This story is the first installment in a series of 12 profiles on anti-violence organizations throughout Chicago. The series is funded by the Field Foundation.
By the time Adrian Hernandez reached adolescence, he knew how to stand his ground in a schoolyard brawl. As Mexican growing up on a West Humboldt Park block dominated by Puerto Ricans, he never got much respect. And he’d taken enough blows to know that, if he didn’t fight back, he’d never get any.
But the teen, who stands just shy of 6 feet and wears an easy smile, also knew that he would be a fool if he didn’t find some back up. “I had to prove that I was harder than them,” Hernandez says of the other boys in the neighborhood. By the time he started high school, he had joined a gang.

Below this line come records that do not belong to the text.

Organism: Juglans regia

Inferred computationally, by protein orthology, from the curated rice pathway; names of forms and residue numbers follow that pathway's proteins.

Steps in order:

(1) glutamate-1-semialdehyde 2,1-aminomutase
Inputs: glutamate-1-semialdehyde
Outputs: 5-amino-levulinate
Compartment: plastid stroma
Catalysed by: LOC108998090, glutamate-1-semialdehyde 2,1-aminomutase activity (EC 5.4.3.8)
Where:
  glutamate-1-semialdehyde = (S)-4-amino-5-oxopentanoic acid
  5-amino-levulinate = 5-ammoniolevulinate
Next: step 2

(2) porphobilinogen synthase
Inputs: 2 5-amino-levulinate
Outputs: PBG + 2 H2O
Compartment: plastid stroma
Catalysed by: LOC109020143, porphobilinogen synthase activity (EC 4.2.1.24)
Where:
  PBG = porphobilinogen(1-)
Next: step 3

(3) hydroxymethylbilane synthase
Inputs: 4 PBG + H2O
Outputs: 4 NH3 + HMBL
Compartment: plastid stroma
Catalysed by: LOC108981586, hydroxymethylbilane synthase activity (EC 2.5.1.61)
Where:
  HMBL = preuroporphyrinogen(8-)
Next: step 4

(4) uroporphyrinogen-III synthase
Inputs: HMBL
Outputs: H2O + uroporphyrinogen-III
Compartment: plastid stroma
Catalysed by: Homologues of uroporphyrinogen-III synthase (LOC_OS03G08730.1), uroporphyrinogen-III synthase activity (EC 4.2.1.75)
Where:
  Homologues of uroporphyrinogen-III synthase (LOC_OS03G08730.1) = any of Jr15_05500, Jr06_07370, Jr06_07360, Jr06_07350, Jr15_05510, LOC109010313

Participating genes (9): Jr06_07350, Jr06_07360, Jr06_07370, Jr15_05500, Jr15_05510, LOC108981586, LOC108998090, LOC109010313, LOC109020143

Pathway: Tetrapyrrole biosynthesis I
Plant Reactome R-JRE-4827054; GO: tetrapyrrole biosynthetic process (GO:0033014)

Part of: Cofactor biosyntheses
Pyrimidine biosynthesis in Alcaligenes faecalis ZD02

Genome GCF_000967305.2 (Betaproteobacteria); 10 of 10 orthologous groups present.

- PyrB, Asparta (COG0540; Hte carbamoyltransferase, catalytic subunit): UZ73_RS01350 (WP_042481154.1, 431 aa)
- PyrC, Dihydroorotase (COG0418; EC 3.5.2.3): UZ73_RS04820 (WP_042486962.1, 352 aa)
  (S)-dihydroorotate + H2O = N-carbamoyl-L-aspartate + H(+)
- AllB, Dihydroorotase (COG0044; EC 3.5.2.3): UZ73_RS08965 (WP_042488526.1, 455 aa), UZ73_RS17205 (WP_223254023.1, 464 aa)
  (S)-dihydroorotate + H2O = N-carbamoyl-L-aspartate + H(+)
- PyrD, Dihydroorotate dehydrogenase (COG0167; EC 1.3.5.2): UZ73_RS04700 (WP_045931878.1, 344 aa)
  (S)-dihydroorotate + a quinone = orotate + a quinol
- PyrE, Orotate phosphoribosyltransferase (COG0461; EC 2.4.2.10): UZ73_RS13520 (WP_026484434.1, 224 aa)
  orotidine 5'-phosphate + diphosphate = orotate + 5-phospho-alpha-D-ribose 1-diphosphate
- PyrF, Orotidine-5'-phosphate decarboxylase (COG0284; EC 4.1.1.23): UZ73_RS14890 (WP_045931241.1, 275 aa)
  orotidine 5'-phosphate + H(+) = UMP + CO2
- Adk, Adenylate kinase (COG0563; EC 2.7.4.3): UZ73_RS16405 (WP_045931635.1, 176 aa), UZ73_RS16580 (WP_045931613.1, 218 aa)
  AMP + ATP = 2 ADP
- PyrH, Uridylate kinase (COG0528; EC 2.7.4.22): UZ73_RS00435 (WP_003799741.1, 238 aa)
  UMP + ATP = UDP + ADP
- Ndk, Nucleoside diphosphate kinase (COG0105; EC 2.7.4.6): UZ73_RS01945 (WP_009455885.1, 141 aa)
  (1) a ribonucleoside 5'-diphosphate + ATP = a ribonucleoside 5'-triphosphate + ADP. (2) a 2'-deoxyribonucleoside 5'-diphosphate + ATP = a 2'-deoxyribonucleoside 5'-triphosphate + ADP
- PyrG, CTP synthase (UTP-ammonia lyase) (COG0504; EC 6.3.4.2): UZ73_RS03165 (WP_042482342.1, 548 aa)
  UTP + L-glutamine + ATP + H2O = CTP + L-glutamate + ADP + phosphate + 2 H(+)
Organism: Conexivisphaera calida NAS-02, genome GCF_013340765.1 (Nitrososphaerota); 8 of 10 orthologous groups of one pathway present.

- PyrB, Asparta (COG0540; Hte carbamoyltransferase, catalytic subunit): NAS2_RS07600 (WP_174449082.1, 305 aa)
- AllB, Dihydroorotase (COG0044; EC 3.5.2.3): NAS2_RS06635 (WP_174448925.1, 447 aa)
  (S)-dihydroorotate + H2O = N-carbamoyl-L-aspartate + H(+)
- PyrD, Dihydroorotate dehydrogenase (COG0167; EC 1.3.5.2): NAS2_RS05660 (WP_174448746.1, 318 aa)
  (S)-dihydroorotate + a quinone = orotate + a quinol
- PyrE, Orotate phosphoribosyltransferase (COG0461; EC 2.4.2.10): NAS2_RS08000 (WP_174449151.1, 217 aa), NAS2_RS08005 (WP_174449152.1, 183 aa)
  orotidine 5'-phosphate + diphosphate = orotate + 5-phospho-alpha-D-ribose 1-diphosphate
- PyrF, Orotidine-5'-phosphate decarboxylase (COG0284; EC 4.1.1.23): NAS2_RS08010 (WP_232085513.1, 242 aa)
  orotidine 5'-phosphate + H(+) = UMP + CO2
- PyrH, Uridylate kinase (COG0528; EC 2.7.4.22): NAS2_RS00810 (WP_174447892.1, 226 aa)
  UMP + ATP = UDP + ADP
- Ndk, Nucleoside diphosphate kinase (COG0105; EC 2.7.4.6): NAS2_RS01830 (WP_174448060.1, 171 aa)
  (1) a ribonucleoside 5'-diphosphate + ATP = a ribonucleoside 5'-triphosphate + ADP. (2) a 2'-deoxyribonucleoside 5'-diphosphate + ATP = a 2'-deoxyribonucleoside 5'-triphosphate + ADP
- PyrG, CTP synthase (UTP-ammonia lyase) (COG0504; EC 6.3.4.2): NAS2_RS00115 (WP_174447783.1, 547 aa)
  UTP + L-glutamine + ATP + H2O = CTP + L-glutamate + ADP + phosphate + 2 H(+)
Not found in this genome: PyrC (COG0418), Adk (COG0563)

Pathway or system: Pyrimidine biosynthesis.
Oxidoreductases: acting on a sulfur group of donors (EC 1.8) in the metabolic network rhea_LACLA of Lactococcus lactis subsp. lactis (strain IL1403) (Streptococcus lactis)

- peptide-methionine (S)-S-oxide reductase: [thioredoxin]-dithiol + L-methionyl-(S)-S-oxide-[protein] <=> [thioredoxin]-disulfide + L-methionyl-[protein] + H2O [generic compartment 1]. Genes: L193644 or L67708. EC 1.8.4.11
- peptide-methionine (S)-S-oxide reductase: [thioredoxin]-dithiol + L-methionine (S)-S-oxide <=> [thioredoxin]-disulfide + L-methionine + H2O [generic compartment 1]. Genes: L193644 or L67708. EC 1.8.4.11
- peptide-methionine (R)-S-oxide reductase: [thioredoxin]-dithiol + L-methionyl-(R)-S-oxide-[protein] <=> [thioredoxin]-disulfide + L-methionyl-[protein] + H2O [generic compartment 1]. Genes: L192996. EC 1.8.4.12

From the get-go, it was clear that getting involved with a gang wouldn’t come without hassle; ultimately, it has invited as much danger as protection.
In high school, Hernandez fought his way onto the Orange Line train home from Curie Metro High School. The station was on the side of South Pulaski Road, which was controlled by a rival gang. Each day, his gut would clench as he made his way across the busy thoroughfare. “But it was my only way home,” he says.
During his junior year, one of those scuffles carried over into the classroom and interrupted his high school career. The way Hernandez tells it, he was sitting in a first-period Latin American history class when he was whacked in the back of the head with a blunt object. One of his nemeses had wound a belt tightly around his fist and slammed Hernandez with the buckle. “I just felt the hit,” Hernandez says. “I was bleeding like crazy.”
“I look back now and I’m like, ‘What was I fighting with this kid about?’” says Hernandez, now 19.
For Hernandez, it took getting kicked out of Curie and slowly making his way to BUILD—a nonprofit that, for more than 40 years, has worked to pull scores of gang-affiliated teens back into the margins of mainstream—to even ask himself that question.
BUILD started as a gang intervention organization on Chicago’s Near Northwest Side but now reaches out to teens in 10 Chicago neighborhoods with the highest rates of youth violence. The organization’s goal is to refocus the adolescents on rebuilding themselves and their communities. It works in schools, runs a small jewelry-making business out of the main office and mentors even the most troubled teens when they are released from Cook County’s juvenile detention center.
“We don’t reject youth nor do we eject them,” BUILD’s Executive Director Roslind Blasingame-Buford says. “If they mess up, we don’t kick them out of our program like a lot of other organizations do.”
That’s not always easy. The only way it works, Blasingame-Buford says, is to meet the teens where they’re at. BUILD’s philosophy is to draw on young people’s strengths, ironically, the same way a gang would.
Hernandez, for example, is now part of a team of youth mentors who reach out to other gangbangers. Each year, the group calls a gang summit. The goal is to try and make teens think about what they’re getting out of being in a gang, ditching school or breaking the law. And present them with better alternatives.
“What we do today is not just interrupting violence but redirecting youth,” Blasingame-Buford says. “It’s definitely about having positive alternatives. And young people need jobs. They respond most to that. They say, ‘You mean, instead of selling drugs, I could earn some money … and not have to watch my back and run from the police?’”
The message resonated with Hernandez, who is now a freshman at Northeastern Illinois University and holds down a job at a fast-food joint. Now he’s trying to spread the word among his friends. “I have friends who think they’re stuck,” he says. “I tell them, ‘It’s not too late,’ and I try to get them to BUILD.”